In this year of remakes, Footloose stands out as one that definitely did not need being made. But it was, so I dutifully checked it out. I realize that most of the people in today’s audience did not see the explosive 1984 hit that made Kevin Bacon an overnight star, and got quite a few people dancing and singing who might not have done so before the film.

No reason to compare the two films scene by scene. Let’s just say the new version follows the old version closely. It has some improvements–the cinematography is much more colorful. The parts of the preacher are expanded, giving the characters much more depth and sympathy than in the original.

What’s not as good in this remake, oddly, is the dancing. Kevin Bacon’s dance moves had a certain hormonal grace that was pure poetry in motion. Kenny Wormald’s style (even if it is performed by a dancer, not him), especially in the famous warehouse scene, is so angry and destructive that the famous solo is annoying rather than ecstatic.

Another aspect of the film that I personally found disappointing was the character of the preacher’s daughter, Ariel. The part was played well by Dancing with the Stars veteran, Julianne Hough, who is gloriously pretty–but she (and Wormald) are obviously way beyond teen years. She’s 23, Wormald is 27. I never believed for a minute that these characters were teenagers.

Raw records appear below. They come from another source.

WNT4 (wingless-type MMTV integration site family, member 4)
Signalling relations curated in SPIKE. Organism: Homo sapiens.

- Member of: Noncanonical WNTs (family)
- Upstream: SFRP2 inhibits (-) WNT4 by physical interaction [Lescher 1998, PMID 9853965]
- Upstream: SFRP1 inhibits (-) WNT4 by physical interaction [Yoshino 2001, PMID 11287180]
- Upstream: ESR1 activates (+) WNT4 by transcription regulation [Miyakoshi 2009, PMID 20126574]
- Downstream: WNT4 activates (+) Frizzled. Extracted automatically from Kegg XML filespath:hsa04310
- Interacts with: FZD6 [PMID 10557084]; SFRP2 [PMID 9853965]
- 2 Flavodoxin reduced + GTP + 2 H+ → DGTP + 2 Flavodoxin semi oxidized + H2O in the cytosol. Ribonucleoside-triphosphate reductase (GTP) (flavodoxin), encoded by (fpr [ECOLIN_RS22600] and fldB [ECOLIN_RS16130] and nrdD [ECOLIN_RS24585] and nrdG [ECOLIN_RS24580]) or (fldB [ECOLIN_RS16130] and nrdD [ECOLIN_RS24585]) or (fpr [ECOLIN_RS22600] and fldA [ECOLIN_RS03710] and nrdD [ECOLIN_RS24585] and nrdG [ECOLIN_RS24580]) or (fldA [ECOLIN_RS03710] and nrdD [ECOLIN_RS24585]).
- CTP + 2 Flavodoxin reduced + 2 H+ → DCTP + 2 Flavodoxin semi oxidized + H2O in the cytosol. Ribonucleoside-triphosphate reductase (CTP) (flavodoxin), encoded by (fpr [ECOLIN_RS22600] and fldA [ECOLIN_RS03710] and nrdD [ECOLIN_RS24585] and nrdG [ECOLIN_RS24580]) or (fpr [ECOLIN_RS22600] and fldB [ECOLIN_RS16130] and nrdD [ECOLIN_RS24585] and nrdG [ECOLIN_RS24580]) or (fldB [ECOLIN_RS16130] and nrdD [ECOLIN_RS24585]) or (fldA [ECOLIN_RS03710] and nrdD [ECOLIN_RS24585]).
- 2 Flavodoxin reduced + 2 H+ + UTP → DUTP + 2 Flavodoxin semi oxidized + H2O in the cytosol. Ribonucleoside-triphosphate reductase (UTP) (flavodoxin), encoded by (fpr [ECOLIN_RS22600] and fldA [ECOLIN_RS03710] and nrdD [ECOLIN_RS24585] and nrdG [ECOLIN_RS24580]) or (fpr [ECOLIN_RS22600] and fldB [ECOLIN_RS16130] and nrdD [ECOLIN_RS24585] and nrdG [ECOLIN_RS24580]) or (fldA [ECOLIN_RS03710] and nrdD [ECOLIN_RS24585]) or (fldB [ECOLIN_RS16130] and nrdD [ECOLIN_RS24585]).
- 1-hydroxy-2-methyl-2-(E)-butenyl 4-diphosphate + H+ + Nicotinamide adenine dinucleotide - reduced → Dimethylallyl diphosphate + H2O + Nicotinamide adenine dinucleotide in the cytosol. 1-hydroxy-2-methyl-2-(E)-butenyl 4-diphosphate reductase (dmpp) (EC 1.17.1.2), encoded by ispH [ECOLIN_RS00145].
- 1-hydroxy-2-methyl-2-(E)-butenyl 4-diphosphate + H+ + Nicotinamide adenine dinucleotide - reduced → H2O + Isopentenyl diphosphate + Nicotinamide adenine dinucleotide in the cytosol. 1-hydroxy-2-methyl-2-(E)-butenyl 4-diphosphate reductase (ipdp) (EC 1.17.1.2), encoded by ispH [ECOLIN_RS00145].
- Farnesyl diphosphate + 8 Isopentenyl diphosphate → Undecaprenyl diphosphate + 8 Diphosphate in the cytosol. Undecaprenyl diphosphate synthase (EC 2.5.1.31), encoded by ispU [ECOLIN_RS00950].
- H2O + Undecaprenyl diphosphate → H+ + Phosphate + Undecaprenyl phosphate in the cytosol. Undecaprenyl-diphosphatase, encoded by ybjG [ECOLIN_RS04470] or pgpB [ECOLIN_RS07715] or bacA [ECOLIN_RS17655].
- Undecaprenyl phosphate + UDP-N-acetylmuramoyl-L-alanyl-D-glutamyl-meso-2,6-diaminopimeloyl-D-alanyl-D-alanine → Undecaprenyl-diphospho-N-acetylmuramoyl-L-alanyl-D-glutamyl-meso-2,6-diaminopimeloyl-D-alanyl-D-alanine + UMP in the cytosol. Phospho-N-acetylmuramoyl-pentapeptide-transferase (meso-2,6-diaminopimelate) (EC 2.7.8.13), encoded by mraY [ECOLIN_RS00465].
phenylacetate-CoA ligase
KEGG ortholog K01912
Symbol: paaK
EC: 6.2.1.30

Reactions catalysed
ATP + Phenylacetic acid + CoA <=> AMP + Diphosphate + Phenylacetyl-CoA (R02539)

Pathways
Phenylalanine metabolism (map00360)
Metabolic pathways (map01100)
Microbial metabolism in diverse environments (map01120)
Biofilm formation - Vibrio cholerae (map05111)

Modules
Phenylacetate degradation, phenylaxetate => acetyl-CoA/succinyl-CoA (M00878)

Functional classification
Enzymes > 6. Ligases > 6.2  Forming carbon-sulfur bonds > 6.2.1  Acid-thiol ligases > 6.2.1.30  phenylacetate---CoA ligase

Genes in model organisms
Escherichia coli K-12 MG1655: paaK

Cross-references
COG: COG1541
GO: 0047475

References
Minambres B et al. Molecular cloning and expression in different microbes of the DNA encoding Pseudomonas putida U phenylacetyl-CoA ligase. Use of this gene to improve the rate of benzylpenicillin biosynthesis in Penicillium chrysogenum. J Biol Chem 271:33531-8 (1996) PMID:8969218
Ferrandez A et al. Catabolism of phenylacetic acid in Escherichia coli. Characterization of a new aerobic hybrid pathway. J Biol Chem 273:25974-86 (1998) PMID:9748275
Illustration of the pathway linking ATP production by the succinyl-CoA ligase reaction to KGDHC activity, diaphorase activity, reoxidation of diaphorase substrates by complex III, reoxidation of cytochrome c, and rereduction of a cytosolic oxidant
Mitochondrial diaphorases as NAD+ donors to segments of the citric acid cycle that support substrate-level phosphorylation yielding ATP during respiratory inhibition. Gergely Kiss, et al. FASEB J. 2014 Apr;28(4):1682-1697. PMC3963018, F7

Possible Homo sapiens genes, matched automatically to the figure's text: WDTC1
# 3-oxoadipate:NAD(P)+ oxidoreductase
KEGG reaction R06848

Equation:
2,5-Dichloro-4-oxohex-2-enedioate + 2 NADH + 2 H+ <=> 2-Chloro-3-oxoadipate + Hydrochloric acid + 2 NAD+

Compounds:
  NAD+ (C00003, C21H28N7O14P2)
  NADH (C00004, C21H29N7O14P2)
  H+ (C00080, H)
  Hydrochloric acid (C01327, HCl)
  2,5-Dichloro-4-oxohex-2-enedioate (C12835, C6H4Cl2O5)
  2-Chloro-3-oxoadipate (C12836, C6H7ClO5)

Substrate-product pairs:
  NAD+ / NADH (RC00001)
  2,5-Dichloro-4-oxohex-2-enedioate / 2-Chloro-3-oxoadipate (RC01689)

Pathways:
  Chlorocyclohexane and chlorobenzene degradation (map00361)
  Metabolic pathways (map01100)
  Microbial metabolism in diverse environments (map01120)

Enzymes:
  maleylacetate reductase (EC 1.3.1.32)

Orthologs:
  maleylacetate reductase (K00217)
KM in Rosa hybrid cultivar: 0.04738 mM for acetyl-CoA (cosubstrate: geraniol) [Guterman 2006]; 0.08638 mM for acetyl-CoA (cosubstrate: benzyl alcohol) [Guterman 2006]; 0.134 mM for acetyl-CoA (cosubstrate: phenylethanol) [Guterman 2006]; 1.54 mM for benzyl alcohol [Guterman 2006]; 2.783 mM for geraniol [Guterman 2006]; 3.4 mM for phenyl ethanol [Guterman 2006]
kcat in Rosa hybrid cultivar: 0.119 s-1 for benzyl alcohol [Guterman 2006]; 0.128 s-1 for acetyl-CoA (cosubstrate: benzyl alcohol) [Guterman 2006]; 0.28 s-1 for acetyl-CoA (cosubstrate: geraniol) [Guterman 2006]; 0.43 s-1 for geraniol [Guterman 2006]; 0.54 s-1 for acetyl-CoA (cosubstrate: phenylethanol) [Guterman 2006]; 0.72 s-1 for phenyl ethanol [Guterman 2006]
Cloning in Rosa hybrid cultivar: generation of transgenic petunia plants expressing the rose gene under the control of a CaMV-35S promoter [Guterman 2006]
Function in Prunus mume: physiological function (transient expression in tobacco leaf indicates that isoform CFAT1, but not isoform CFAT2, may be involved in eugenol synthesis in Prunus mume) [Zhang 2019]
Localisation in Prunus mume: cytoplasm (both isoforms CFAT1 and CFAT2) [Zhang 2019]; nucleus (both isoforms CFAT1 and CFAT2) [Zhang 2019]
Source tissue in Prunus mume: carpel (isoform CFAT1 expression is higher in stamens and petals than in sepals and pistils, while CFAT2 expression is higher in pistils and sepals than in stamens and petals) [Zhang 2019]; the relative expression of isoform CFAT1 increases from stage 1 to stage 4 of flower development, reaching a maximum level at stage 4, then declines in stage 5. The expression of isoform CFAT2, as a whole, decreases from stage 1 to stage 4 of flower development and then increases in stage 5 [Zhang 2019]; petal (isoform CFAT1 expression is higher in stamens and petals than in sepals and pistils, while CFAT2 expression is higher in pistils and sepals than in stamens and petals) [Zhang 2019]; sepal (isoform CFAT1 expression is higher in stamens and petals than in sepals and pistils, while CFAT2 expression is higher in pistils and sepals than in stamens and petals) [Zhang 2019]; stamen (isoform CFAT1 expression is higher in stamens and petals than in sepals and pistils, while CFAT2 expression is higher in pistils and sepals than in stamens and petals) [Zhang 2019]
Subunits in Prunus mume: x * 50962, isoform CFAT2, calculated from sequence [Zhang 2019]; x * 51610, isoform CFAT1, calculated from sequence [Zhang 2019]
Substrates and products in Musa x paradisiaca: isoamylalcohol + acetyl-CoA -> isoamyl acetate + CoA [Harada 1985]
KM in Musa x paradisiaca: 0.05 mM for acetyl-CoA [Harada 1985]; 0.4 mM for Isoamylalcohol [Harada 1985]
Specific activity in Musa x paradisiaca: activity increases during ripening [Harada 1985]
Localisation in Musa x paradisiaca: soluble [Harada 1985]
Source tissue in Musa x paradisiaca: fruit [Harada 1985]
Molecular weight in Musa x paradisiaca: 40000 Da (gel filtration) [Harada 1985]
pH optimum in Musa x paradisiaca: 8.5 [Harada 1985]
Temperature optimum in Musa x paradisiaca: 30 °C [Harada 1985]
pH stability in Musa x paradisiaca: 7.5-9 [Harada 1985]
Stability in Musa x paradisiaca: very labile at pH values lower than pH 7.0 [Harada 1985]
Source tissue in Solanum lycopersicum: pulp [Ueda 1997]
Molecular weight in Solanum lycopersicum: 17000 Da (gel filtration) [Ueda 1997]
pH optimum in Solanum lycopersicum: 8 [Ueda 1997]
Temperature optimum in Solanum lycopersicum: 30-40 °C [Ueda 1997]
Purification in Solanum lycopersicum: partially purified [Ueda 1997]
Substrates and products in Wickerhamomyces anomalus: isobutanol + acetyl-CoA -> isobutyl acetate + CoA [Kang 1986]
pH optimum in Wickerhamomyces anomalus: 7 [Kang 1986]
Temperature optimum in Wickerhamomyces anomalus: 30 °C [Kang 1986]
Purification in Wickerhamomyces anomalus: ammonium sulfate, Sephadex G-150, DEAE-Sephadex A-50 [Kang 1986]
Substrates and products in Saccharomyces pastorianus: isoamylalcohol + acetyl-CoA -> isoamyl acetate + CoA [Mason 2000]
Subunits in Saccharomyces pastorianus: x * 63200, alcohol acetyltransferase I [Mason 2000]
Molecular weight in Saccharomyces pastorianus: 63200 Da (x * 63200, alcohol acetyltransferase I) [Mason 2000]
Cloning in Saccharomyces pastorianus: cloning of ATF1 and ATF2 genes encoding alcohol acetyltransferases [Mason 2000]
Substrates and products in Musa acuminata: isobutanol + acetyl-CoA -> isobutyl acetate + CoA [Wendakoon 2006]
Source tissue in Musa acuminata: fruit (activity is not significantly affected by shortterm anaerobic conditions in ripened bananas) [Wendakoon 2006]; pulp [Wendakoon 2006]
Substrates and products in Saccharomyces kudriavzevii: acetyl-CoA + 2-phenylethanol -> CoA + 2-phenylethyl acetate [Stribny 2016]; acetyl-CoA + isoamyl alcohol -> CoA + isoamyl acetate [Stribny 2016]; acetyl-CoA + isobutanol -> CoA + isobutyl acetate [Stribny 2016]
Function in Saccharomyces kudriavzevii: physiological function (heterologous expression of the individual ATF1 and ATF2 genes in Saccharomyces cerevisiae results in the enhanced production of several higher alcohols and acetate esters. An increase of 2-phenylethyl acetate production is observed. When grown with individual amino acids as the nitrogen source, the strain that harbors ATF1 shows particularly high 2-phenylethyl acetate production and the strains with introduced ATF2 reveal increased production of isobutyl acetate, isoamyl acetate, and 2-phenylethyl acetate) [Stribny 2016]
Subunits in Cladosporium cladosporioides: x * 22000, SDS-PAGE [Minetoki 1993]
Molecular weight in Cladosporium cladosporioides: 22000 Da (x * 22000, SDS-PAGE) [Minetoki 1993]
pH optimum in Cladosporium cladosporioides: 5.9 [Minetoki 1993]
Natural substrates and products in Malus domestica: activity of alcohol acyl-CoA transferase, a key enzyme in ester biosynthesis, shows an ethylene dependent pattern of regulation [Defilippi 2005]
Source tissue in Malus domestica: exocarp (with and without skin tissue) [Defilippi 2005]
Cloning in Kluyveromyces lactis: overexpressed in Saccharomyces cerevisiae: Gas chromatographic analysis of small-scale fermentations with the transformant strain shows that KlATF overexpression only causes a moderate increase in acetate esters compared to Saccharomyces cerevisiae ATF1 overexpression results in a substantial increase in acetate ester levels [Van Laere 2008]
Substrates and products in Saccharomyces kudriavzevii IFO1802 / Saccharomyces uvarum CECT12600: acetyl-CoA + 2-phenylethanol -> CoA + 2-phenylethyl acetate [Stribny 2016]; acetyl-CoA + isoamyl alcohol -> CoA + isoamyl acetate [Stribny 2016]; acetyl-CoA + isobutanol -> CoA + isobutyl acetate [Stribny 2016]
Natural substrates and products in Saccharomyces cerevisiae ATCC 204508: acetyl-CoA + an alcohol -> CoA + an acetyl ester [Hu 2016]
Natural substrates and products in Saccharomyces cerevisiae YPH499: acetyl-CoA + indole-3-ethanol -> CoA + indole-3-ethanol acetate [Kong 2020]
Natural substrates and products in Saccharomyces cerevisiae 38: acetyl-CoA + an alcohol -> CoA + an acetyl ester [Hu 2016]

But more disconcerting than her mature age is Hough’s was way over-the-top provocative clothes and dancing, even for the proverbial rebellious preacher’s daughter. At one point in the film Ariel, who is always teasing boys, asks Ren, “Do you think I’m a slut?” I said to the screen, “Yes you are!” But Ren, a classy guy, merely responds, “No, but I think you’ve been kissed a lot.”

Three years ago, five teenagers from small-town Bomont, Georgia, were killed in an auto accident on their way home from a dancing party. In an effort to never suffer such a tragedy again, the grief-stricken town declared a 10 o ‘clock curfew for everyone under 18 and prohibits public dancing. Dennis Quaid is the town’s Presbyterian pastor and city councilman. He’s wonderfully sympathetic as the suffering parent who is committed to protecting the city’s children as long as they are young enough to be in his sphere of influence. The pastor’s wife is Andie McDowell. She’s as lovely and demure as she always is–and ridiculously underused. When is somebody going to give this talented woman a part that will allow her to strut her stuff?

Bomont’s restrictive rules are tough on all the teenagers, who take various forms of devious subterfuge. Enter the new guy in town. From Boston Ren MacCormack (Kenny Wormald) has come to live with his aunt and uncle after the leukemia death of his mother and abandonment by his father. On the first day of school, Ren meets, insults, and then becomes friends with Willard, played by Miles Tenner, whose extraordinary performance last year in Rabbit Hole with Nicole Kidman, is still haunting me. He’s the most appealing character in the film and steals all the scenes from Wormald, who is a nice guy, but doesn’t have “it” on screen yet.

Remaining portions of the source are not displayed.